A long time coming: France's president, right, and his finance minister. (Regis Duvignau / Courtesy Reuters)
About 20 years ago, François Hollande and Pierre Moscovici co-taught an advanced economics course at Sciences Po, France's elite college for government study. Their stint in education was brief, but their association has endured: Hardly a week after being elected the new president of France, Hollande named Moscovici as his finance minister.
I sat among the dozens of undergraduates in Hollande and Moscovici's class, held in a nineteenth-century auditorium overlooking a Renaissance garden in the heart of Paris. It was a unique, unguarded environment to discover two men who would later rule France. Moscovici was the sunny one: Charming, charismatic, and enthusiastic, he came to class well prepared, just as his mentor, Dominique Strauss-Kahn, a bona fide economics professor, was known to do.

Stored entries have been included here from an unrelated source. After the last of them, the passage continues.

Organism: Homo sapiens
Source: DisGeNET, all sources
Class: Disease or Syndrome

Score 0.3 or more (32):
- ACTA2 (actin alpha 2, smooth muscle)
- ALB (albumin)
- CD68 (CD68 molecule)
- COL1A1 (collagen type I alpha 1 chain)
- COL3A1 (collagen type III alpha 1 chain)
- MAPK14 (mitogen-activated protein kinase 14)
- CCN2 (cellular communication network factor 2)
- FOS (Fos proto-oncogene, AP-1 transcription factor subunit)
- HMGB1 (high mobility group box 1)
- IL1B (interleukin 1 beta)
- IL6 (interleukin 6)
- JUN (Jun proto-oncogene, AP-1 transcription factor subunit)
- MMP2 (matrix metallopeptidase 2)
- MMP9 (matrix metallopeptidase 9)
- MPO (myeloperoxidase)
- MYD88 (MYD88 innate immune signal transduction adaptor)
- NFE2L2 (NFE2 like bZIP transcription factor 2)
- NOS2 (nitric oxide synthase 2)
- NOS3 (nitric oxide synthase 3)
- MAPK1 (mitogen-activated protein kinase 1)
- MAPK3 (mitogen-activated protein kinase 3)
- MAPK8 (mitogen-activated protein kinase 8)
- MAPK9 (mitogen-activated protein kinase 9)
- RELA (RELA proto-oncogene, NF-kB subunit)
- MAP3K7 (mitogen-activated protein kinase kinase kinase 7)
- TGFB1 (transforming growth factor beta 1)
- TIMP1 (TIMP metallopeptidase inhibitor 1)
- TIMP2 (TIMP metallopeptidase inhibitor 2)
- TLR4 (toll like receptor 4)
- TNF (tumor necrosis factor)
- KEAP1 (kelch like ECH associated protein 1)
- CYGB (cytoglobin)

Score 0.1 to 0.3 (30):
- CRH (corticotropin releasing hormone)
- CYP7A1 (cytochrome P450 family 7 subfamily A member 1)
- CYP8B1 (cytochrome P450 family 8 subfamily B member 1)
- CYP27A1 (cytochrome P450 family 27 subfamily A member 1)
- GJB1 (gap junction protein beta 1)
- GJB2 (gap junction protein beta 2)
- HMGCS2 (3-hydroxy-3-methylglutaryl-CoA synthase 2)
- LGALS1 (galectin 1)
- PDGFRB (platelet derived growth factor receptor beta)
- PTN (pleiotrophin)
- SLC22A1 (solute carrier family 22 member 1)
- SLC22A2 (solute carrier family 22 member 2)
- HNF1A (HNF1 homeobox A)
- NR1H4 (nuclear receptor subfamily 1 group H member 4)
- ABCC4 (ATP binding cassette subfamily C member 4 (PEL blood group))
- HAMP (hepcidin antimicrobial peptide)
- SETD7 (SET domain containing 7, histone lysine methyltransferase)
- CDKN1A (cyclin dependent kinase inhibitor 1A)
- BRCA1 (BRCA1 DNA repair associated)
- BRCA2 (BRCA2 DNA repair associated)
- CDKN1B (cyclin dependent kinase inhibitor 1B)
- CDKN2A (cyclin dependent kinase inhibitor 2A)
- CDKN2B (cyclin dependent kinase inhibitor 2B)
- CDKN2C (cyclin dependent kinase inhibitor 2C)
- KRAS (KRas proto-oncogene, GTPase)
- SMAD4 (SMAD family member 4)
- MEN1 (menin 1)
- TP53 (tumor protein p53)
- PALLD (palladin, cytoskeletal associated protein)
- PALB2 (partner and localizer of BRCA2)

Score below 0.1, mostly text-mined (25):
- MUC6 (mucin 6, oligomeric mucus/gel-forming (gene/pseudogene))
- ALPP (alkaline phosphatase, placental)
- ATHS (atherosclerosis susceptibility (lipoprotein associated))
- ABCC2 (ATP binding cassette subfamily C member 2)
- CX3CR1 (C-X3-C motif chemokine receptor 1)
- DEFB1 (defensin beta 1)
- DEFB4A (defensin beta 4A)
- OPN1MW (opsin 1, medium wave sensitive)
- MUC2 (mucin 2, oligomeric mucus/gel-forming)
- MUC5AC (mucin 5AC, oligomeric mucus/gel-forming)
- SLPI (secretory leukocyte peptidase inhibitor)
- TFAM (transcription factor A, mitochondrial)
- ABCC3 (ATP binding cassette subfamily C member 3)
- CCL27 (C-C motif chemokine ligand 27)
- ATRNL1 (attractin like 1)
- PDLIM3 (PDZ and LIM domain 3)
- NAT10 (N-acetyltransferase 10)
- SLC12A9 (solute carrier family 12 member 9)
- KLHL1 (kelch like family member 1)
- ASRGL1 (asparaginase and isoaspartyl peptidase 1)
- MUC5B (mucin 5B, oligomeric mucus/gel-forming)
- OPN1MW2 (opsin 1, medium wave sensitive 2)
- SYCE1L (synaptonemal complex central element protein 1 like)
- DEFB4B (defensin beta 4B)
- OPN1MW3 (opsin 1, medium wave sensitive 3)

Disease: Cholestasis, Extrahepatic
UMLS: C0005398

Hollande was the dark one: unprepared and unorganized yet certain of his ability, even to the point of condescension. He occupied his time on the podium walking the class through hard economic data that did not always seem to have a point -- until, that is, he would suddenly light up, once he arrived at numbers showing how affluent classes had actually benefited economically during the 1980s, under the administration of France's first Socialist president, François Mitterrand. Inequality was already Hollande's cause: He never showed as much pugnacity as when he denounced the hypocrisy of a bourgeoisie always whining about the state's redistributive policies and scheming to retain its privileges.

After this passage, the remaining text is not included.